3,6-anhydro-alpha-L-galactopyranose degradation in an organism or community that the file does not name
Subsystem of 382_genome (pavan-kumar-s/community_modelling), a genome-scale metabolic model of an organism or community that the file does not name. It holds 6 reactions and 5 genes.

- ATP + 2-keto-3-deoxygluconate -> H+ + ADP + 2-Keto-3-deoxy-6-phosphogluconate in the cytosol. ATP:2-dehydro-3-deoxy-D-gluconate 6-phosphotransferase (EC 2.7.1.178, 2.7.1.45), encoded by NODE_1_2226707_2227633.
- 2-Keto-3-deoxy-6-phosphogluconate <-> Pyruvate + Glyceraldehyde3-phosphate in the cytosol. 2-dehydro-3-deoxy-D-gluconate-6-phosphate D-glyceraldehyde-3-phosphate-lyase (EC 4.1.2.55, 4.1.2.14), encoded by NODE_1_413075_412437.
- 2-Dehydro-3-deoxy-D-galactonate 6-phosphate <-> Pyruvate + Glyceraldehyde3-phosphate in the cytosol. 2-dehydro-3-deoxy-D-galactonate-6-phosphate D-glyceraldehyde-3-phosphate-lyase (pyruvate-forming) (EC 4.1.2.55, 4.1.2.14), encoded by NODE_1_413075_412437 or NODE_1_2433759_2433145.
- (2R)-2-hydroxy-4-oxopentanedioate <-> Pyruvate + Glyoxalate in the cytosol. D-4-Hydroxy-2-oxoglutarate glyoxylate-lyase (EC 4.1.2.55, 4.1.2.14), encoded by NODE_1_413075_412437.
- NAD + 2-keto-3-deoxygluconate <-> H+ + NADH + 2,5-Diketo-3-deoxy-D-gluconate in the cytosol. 2-Dehydro-3-deoxy-D-gluconate:NAD+ 5-oxidoreductase (EC 1.1.1.127), encoded by NODE_1_1497289_1496531 or NODE_1_1378047_1377295.
- ATP + 2-keto-3-deoxygluconate -> H+ + ADP + 2-Dehydro-3-deoxy-D-galactonate 6-phosphate in the cytosol. ATP:2-dehydro-3-deoxy-D-gluconate 6-phosphotransferase (EC 2.7.1.178, 2.7.1.45), encoded by NODE_1_2226707_2227633.

Genes: NODE_1_413075_412437, NODE_1_2433759_2433145, NODE_1_2226707_2227633, NODE_1_1497289_1496531, NODE_1_1378047_1377295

========================================

**Task to complete:** Starting at the line that contains "- 2-Dehydro-3-deoxy-D-galactonate 6-phosphate", print every line through the last one of the records, exactly and with nothing else.

**Answer to this task:**
- 2-Dehydro-3-deoxy-D-galactonate 6-phosphate <-> Pyruvate + Glyceraldehyde3-phosphate in the cytosol. 2-dehydro-3-deoxy-D-galactonate-6-phosphate D-glyceraldehyde-3-phosphate-lyase (pyruvate-forming) (EC 4.1.2.55, 4.1.2.14), encoded by NODE_1_413075_412437 or NODE_1_2433759_2433145.
- (2R)-2-hydroxy-4-oxopentanedioate <-> Pyruvate + Glyoxalate in the cytosol. D-4-Hydroxy-2-oxoglutarate glyoxylate-lyase (EC 4.1.2.55, 4.1.2.14), encoded by NODE_1_413075_412437.
- NAD + 2-keto-3-deoxygluconate <-> H+ + NADH + 2,5-Diketo-3-deoxy-D-gluconate in the cytosol. 2-Dehydro-3-deoxy-D-gluconate:NAD+ 5-oxidoreductase (EC 1.1.1.127), encoded by NODE_1_1497289_1496531 or NODE_1_1378047_1377295.
- ATP + 2-keto-3-deoxygluconate -> H+ + ADP + 2-Dehydro-3-deoxy-D-galactonate 6-phosphate in the cytosol. ATP:2-dehydro-3-deoxy-D-gluconate 6-phosphotransferase (EC 2.7.1.178, 2.7.1.45), encoded by NODE_1_2226707_2227633.

Genes: NODE_1_413075_412437, NODE_1_2433759_2433145, NODE_1_2226707_2227633, NODE_1_1497289_1496531, NODE_1_1378047_1377295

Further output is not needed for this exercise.